REQUIRED WORK: In the listing below, repeat exactly every line from the first through the line containing "synthase: queD (D558_3740).", with nothing else.

EXERCISE INPUTS:
Folate biosynthesis - Bordetella holmesii 44057
KEGG pathway bhm00790
Organism: Bordetella holmesii 44057 (Prokaryotes > Bacteria > Betaproteobacteria > Bordetella)
Only part of this genome's gene assignments is listed here.
Class: Metabolism > Metabolism of cofactors and vitamins

PreQ1 biosynthesis, GTP => 7-Aminomethyl-7-deazaguanine (module M00988, complete in this genome)
Step 1: GTP => Formamidopyrimidine nucleoside triphosphate. GTP + H2O <=> Formamidopyrimidine nucleoside triphosphate (R00428, EC 3.5.4.16). Catalysed by GTP cyclohydrolase IB: folE2 (D558_2576).
Step 2: Formamidopyrimidine nucleoside triphosphate => 2,5-Diaminopyrimidine nucleoside triphosphate. Formamidopyrimidine nucleoside triphosphate + H2O <=> 2,5-Diaminopyrimidine nucleoside triphosphate + Formate (R05046, EC 3.5.4.16). Catalysed by GTP cyclohydrolase IB: folE2.
Step 3: 2,5-Diaminopyrimidine nucleoside triphosphate <=> 2,5-Diamino-6-(5'-triphosphoryl-3',4'-trihydroxy-2'-oxopentyl)-amino-4-oxopyrimidine (R05048, EC 3.5.4.16). Catalysed by GTP cyclohydrolase IB: folE2.
Step 4: 2,5-Diamino-6-(5'-triphosphoryl-3',4'-trihydroxy-2'-oxopentyl)-amino-4-oxopyrimidine => 7,8-Dihydroneopterin 3'-triphosphate. 7,8-Dihydroneopterin 3'-triphosphate + H2O <=> 2,5-Diamino-6-(5'-triphosphoryl-3',4'-trihydroxy-2'-oxopentyl)-amino-4-oxopyrimidine (R04639, EC 3.5.4.16). Catalysed by GTP cyclohydrolase IB: folE2.
Step 5: 7,8-Dihydroneopterin 3'-triphosphate => 6-Carboxy-5,6,7,8-tetrahydropterin. 7,8-Dihydroneopterin 3'-triphosphate + H2O <=> 6-Carboxy-5,6,7,8-tetrahydropterin + Acetaldehyde + Triphosphate (R09959, EC 4.1.2.50). Catalysed by 6-pyruvoyltetrahydropterin/6-carboxytetrahydropterin synthase: queD (D558_3740).
Step 6: 6-Carboxy-5,6,7,8-tetrahydropterin => 7-Carboxy-7-carbaguanine. 6-Carboxy-5,6,7,8-tetrahydropterin <=> 7-Carboxy-7-carbaguanine + Ammonia (R10002, EC 4.3.99.3). Catalysed by 7-carboxy-7-deazaguanine synthase: D558_3739.
Step 7: 7-Carboxy-7-carbaguanine => 7-Cyano-7-carbaguanine. 2 ATP + Ammonia + 7-Carboxy-7-carbaguanine <=> 2 AMP + 2 Diphosphate + 7-Cyano-7-carbaguanine (R09978, EC 6.3.4.20). Catalysed by 7-cyano-7-deazaguanine synthase: queC (D558_1067).
Step 8: 7-Cyano-7-carbaguanine => 7-Aminomethyl-7-carbaguanine. 7-Aminomethyl-7-carbaguanine + 2 NADP+ <=> 7-Cyano-7-carbaguanine + 2 NADPH + 2 H+ (R07605, EC 1.7.1.13). Catalysed by 7-cyano-7-deazaguanine reductase: queF (D558_2949).

Molybdenum cofactor biosynthesis, GTP => molybdenum cofactor (module M00880, complete in this genome)
Step 1: GTP => (8S)-3',8-Cyclo-7,8-dihydroguanosine 5'-triphosphate. GTP + S-Adenosyl-L-methionine + Reduced acceptor <=> (8S)-3',8-Cyclo-7,8-dihydroguanosine 5'-triphosphate + 5'-Deoxyadenosine + L-Methionine + Acceptor (R09394, EC 4.1.99.22). Catalysed by GTP 3',8-cyclase: D558_2860.
Step 2: (8S)-3',8-Cyclo-7,8-dihydroguanosine 5'-triphosphate => Precursor Z. (8S)-3',8-Cyclo-7,8-dihydroguanosine 5'-triphosphate + H2O <=> Precursor Z + Diphosphate (R11372, EC 4.6.1.17). Catalysed by cyclic pyranopterin monophosphate synthase: moaC (D558_2866).
Step 3: Precursor Z => Molybdopterin. Precursor Z + 2 Thiocarboxy-[sulfur-carrier protein] <=> Molybdopterin + 2 Sulfur-carrier protein (R09395, EC 2.8.1.12). Catalysed by molybdopterin synthase catalytic subunit: D558_2864.
Step 4: Molybdopterin => Adenylated molybdopterin. ATP + Molybdopterin <=> Diphosphate + Adenylated molybdopterin (R09726, EC 2.7.7.75). Catalysed by molybdopterin adenylyltransferase: moaB (D558_2863); molybdopterin adenylyltransferase: D558_3035.
Step 5: Adenylated molybdopterin => Molybdoenzyme molybdenum cofactor. Adenylated molybdopterin + Molybdate <=> Molybdoenzyme molybdenum cofactor + AMP + H2O (R09735, EC 2.10.1.1). Catalysed by molybdopterin molybdotransferase: D558_2862.

Tetrahydrofolate biosynthesis, GTP => THF (module M00126, partly present)
Step 1: GTP => Formamidopyrimidine nucleoside triphosphate. Reaction R00428 (folE2), as in step 1 of module M00988.
Step 2: Formamidopyrimidine nucleoside triphosphate => 2,5-Diaminopyrimidine nucleoside triphosphate. Reaction R05046 (folE2), as in step 2 of module M00988.
Step 3: 2,5-Diaminopyrimidine nucleoside triphosphate => 2,5-Diamino-6-(5'-triphosphoryl-3',4'-trihydroxy-2'-oxopentyl)-amino-4-oxopyrimidine. Reaction R05048 (folE2), as in step 3 of module M00988.
Step 4: 2,5-Diamino-6-(5'-triphosphoryl-3',4'-trihydroxy-2'-oxopentyl)-amino-4-oxopyrimidine => 7,8-Dihydroneopterin 3'-triphosphate. Reaction R04639 (folE2), as in step 4 of module M00988.
Step 5: 7,8-Dihydroneopterin 3'-triphosphate => Dihydroneopterin phosphate. Reaction R04638. No gene of this genome is placed on this step.
Step 6: Dihydroneopterin phosphate => 7,8-Dihydroneopterin. Reaction R04621. No gene of this genome is placed on this step.
Step 7: 7,8-Dihydroneopterin => 6-(Hydroxymethyl)-7,8-dihydropterin. 7,8-Dihydroneopterin <=> Glycolaldehyde + 6-(Hydroxymethyl)-7,8-dihydropterin (R03504, EC 4.1.2.25). Catalysed by 7,8-dihydroneopterin aldolase/epimerase/oxygenase: folB (D558_1729).
Step 8: 6-(Hydroxymethyl)-7,8-dihydropterin => 6-Hydroxymethyl-7,8-dihydropterin diphosphate. ATP + 6-(Hydroxymethyl)-7,8-dihydropterin <=> AMP + 6-Hydroxymethyl-7,8-dihydropterin diphosphate (R03503, EC 2.7.6.3). Catalysed by 2-amino-4-hydroxy-6-hydroxymethyldihydropteridine diphosphokinase: folK (D558_0999).
Step 9: From the product of step 7: 6-(Hydroxymethyl)-7,8-dihydropterin => Dihydropteroate. 6-(Hydroxymethyl)-7,8-dihydropterin + 4-Aminobenzoate <=> Dihydropteroate + H2O (R03066, EC 2.5.1.15). Catalysed by dihydropteroate synthase: folP (D558_3110).
Step 10: From the product of step 8: 6-Hydroxymethyl-7,8-dihydropterin diphosphate => Dihydropteroate. 6-Hydroxymethyl-7,8-dihydropterin diphosphate + 4-Aminobenzoate <=> Diphosphate + Dihydropteroate (R03067, EC 2.5.1.15). Catalysed by dihydropteroate synthase: folP.
Step 11: Dihydropteroate => Dihydrofolate. ATP + Dihydropteroate + L-Glutamate <=> ADP + Orthophosphate + Dihydrofolate (R02237, EC 6.3.2.12, 6.3.2.17). Catalysed by dihydrofolate synthase / folylpolyglutamate synthase: folC (D558_3481).
Step 12: Dihydrofolate <=> Tetrahydrofolate. Tetrahydrofolate + NAD+ <=> Dihydrofolate + NADH + H+ (R00936, EC 1.5.1.3). Catalysed by dihydrofolate reductase: dhfrIII (D558_0482). Alternatively: Tetrahydrofolate + NADP+ <=> Dihydrofolate + NADPH + H+ (R00939, EC 1.5.1.3). Catalysed by dihydrofolate reductase: dhfrIII.

Further reactions
- GTP => 2,5-Diamino-6-(5-phospho-D-ribosylamino)pyrimidin-4(3H)-one. GTP + 4 H2O <=> Formate + 2,5-Diamino-6-(5-phospho-D-ribosylamino)pyrimidin-4(3H)-one + 2 Orthophosphate (R00425, EC 3.5.4.25). Catalysed by 3,4-dihydroxy 2-butanone 4-phosphate synthase / GTP cyclohydrolase II: D558_0381.
- 7,8-Dihydroneopterin 3'-triphosphate => 6-Pyruvoyltetrahydropterin. 7,8-Dihydroneopterin 3'-triphosphate <=> 6-Pyruvoyltetrahydropterin + Triphosphate (R04286, EC 4.2.3.12). Catalysed by 6-pyruvoyltetrahydropterin/6-carboxytetrahydropterin synthase: queD.
- 7,8-Dihydroneopterin => 7,8-Dihydroxanthopterin. 7,8-Dihydroneopterin + Oxygen <=> 7,8-Dihydroxanthopterin + Formate + Glycolaldehyde (R11037, EC 1.13.11.81). Catalysed by 7,8-dihydroneopterin aldolase/epimerase/oxygenase: folB.
- 7,8-Dihydroneopterin <=> 7,8-Dihydromonapterin (R11073, EC 5.1.99.8). Catalysed by 7,8-dihydroneopterin aldolase/epimerase/oxygenase: folB.
- Dihydrofolate <=> Folate. Dihydrofolate + NAD+ <=> Folate + NADH + H+ (R02235, EC 1.5.1.3). Catalysed by dihydrofolate reductase: dhfrIII.
- Folate => Tetrahydrofolate. Tetrahydrofolate + 2 NAD+ <=> Folate + 2 NADH + 2 H+ (R00937, EC 1.5.1.3). Catalysed by dihydrofolate reductase: dhfrIII.
- Tetrahydrofolate <=> THF-L-glutamate. ATP + Tetrahydrofolate + L-Glutamate <=> ADP + Orthophosphate + THF-L-glutamate (R00942, EC 6.3.2.17). Catalysed by dihydrofolate synthase / folylpolyglutamate synthase: folC.
- Folate => Tetrahydrofolate. Tetrahydrofolate + 2 NADP+ <=> Folate + 2 NADPH + 2 H+ (R00940, EC 1.5.1.3). Catalysed by dihydrofolate reductase: dhfrIII.
- Dihydrofolate <=> Folate. Dihydrofolate + NADP+ <=> Folate + NADPH + H+ (R02236, EC 1.5.1.3). Catalysed by dihydrofolate reductase: dhfrIII.
- 4a-Hydroxytetrahydrobiopterin => Dihydrobiopterin. 4a-Hydroxytetrahydrobiopterin <=> Dihydrobiopterin + H2O (R04734, EC 4.2.1.96). Catalysed by 4a-hydroxytetrahydrobiopterin dehydratase: D558_1042.
- 7,8-Dihydrobiopterin => Tetrahydrobiopterin. Tetrahydrobiopterin + NADP+ <=> 7,8-Dihydrobiopterin + NADPH + H+ (R11765, EC 1.5.1.3). Catalysed by dihydrofolate reductase: dhfrIII.
- Molybdoenzyme molybdenum cofactor => Guanylyl molybdenum cofactor. Molybdoenzyme molybdenum cofactor + GTP <=> Guanylyl molybdenum cofactor + Diphosphate (R11581, EC 2.7.7.77). Catalysed by molybdenum cofactor guanylyltransferase: mobA (D558_2861).
- Chorismate => 4-Amino-4-deoxychorismate. Chorismate + L-Glutamine <=> 4-Amino-4-deoxychorismate + L-Glutamate (R01716, EC 2.6.1.85). Catalysed by para-aminobenzoate synthetase component I: pabB (D558_0972).
- 4-Amino-4-deoxychorismate => 4-Aminobenzoate. 4-Amino-4-deoxychorismate <=> 4-Aminobenzoate + Pyruvate (R05553, EC 4.1.3.38). Catalysed by 4-amino-4-deoxychorismate lyase: D558_0973.
- THF-polyglutamate <=> THF-polyglutamate. ATP + THF-polyglutamate(n) + L-Glutamate <=> ADP + Orthophosphate + THF-polyglutamate(n+1) (R04241, EC 6.3.2.17). Catalysed by dihydrofolate synthase / folylpolyglutamate synthase: folC.

Modules complete in this genome
- Molybdenum cofactor biosynthesis, GTP => molybdenum cofactor (M00880)
- PreQ1 biosynthesis, GTP => 7-Aminomethyl-7-deazaguanine (M00988)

REPLY TO THE TASK:
Folate biosynthesis - Bordetella holmesii 44057
KEGG pathway bhm00790
Organism: Bordetella holmesii 44057 (Prokaryotes > Bacteria > Betaproteobacteria > Bordetella)
Only part of this genome's gene assignments is listed here.
Class: Metabolism > Metabolism of cofactors and vitamins

PreQ1 biosynthesis, GTP => 7-Aminomethyl-7-deazaguanine (module M00988, complete in this genome)
Step 1: GTP => Formamidopyrimidine nucleoside triphosphate. GTP + H2O <=> Formamidopyrimidine nucleoside triphosphate (R00428, EC 3.5.4.16). Catalysed by GTP cyclohydrolase IB: folE2 (D558_2576).
Step 2: Formamidopyrimidine nucleoside triphosphate => 2,5-Diaminopyrimidine nucleoside triphosphate. Formamidopyrimidine nucleoside triphosphate + H2O <=> 2,5-Diaminopyrimidine nucleoside triphosphate + Formate (R05046, EC 3.5.4.16). Catalysed by GTP cyclohydrolase IB: folE2.
Step 3: 2,5-Diaminopyrimidine nucleoside triphosphate <=> 2,5-Diamino-6-(5'-triphosphoryl-3',4'-trihydroxy-2'-oxopentyl)-amino-4-oxopyrimidine (R05048, EC 3.5.4.16). Catalysed by GTP cyclohydrolase IB: folE2.
Step 4: 2,5-Diamino-6-(5'-triphosphoryl-3',4'-trihydroxy-2'-oxopentyl)-amino-4-oxopyrimidine => 7,8-Dihydroneopterin 3'-triphosphate. 7,8-Dihydroneopterin 3'-triphosphate + H2O <=> 2,5-Diamino-6-(5'-triphosphoryl-3',4'-trihydroxy-2'-oxopentyl)-amino-4-oxopyrimidine (R04639, EC 3.5.4.16). Catalysed by GTP cyclohydrolase IB: folE2.
Step 5: 7,8-Dihydroneopterin 3'-triphosphate => 6-Carboxy-5,6,7,8-tetrahydropterin. 7,8-Dihydroneopterin 3'-triphosphate + H2O <=> 6-Carboxy-5,6,7,8-tetrahydropterin + Acetaldehyde + Triphosphate (R09959, EC 4.1.2.50). Catalysed by 6-pyruvoyltetrahydropterin/6-carboxytetrahydropterin synthase: queD (D558_3740).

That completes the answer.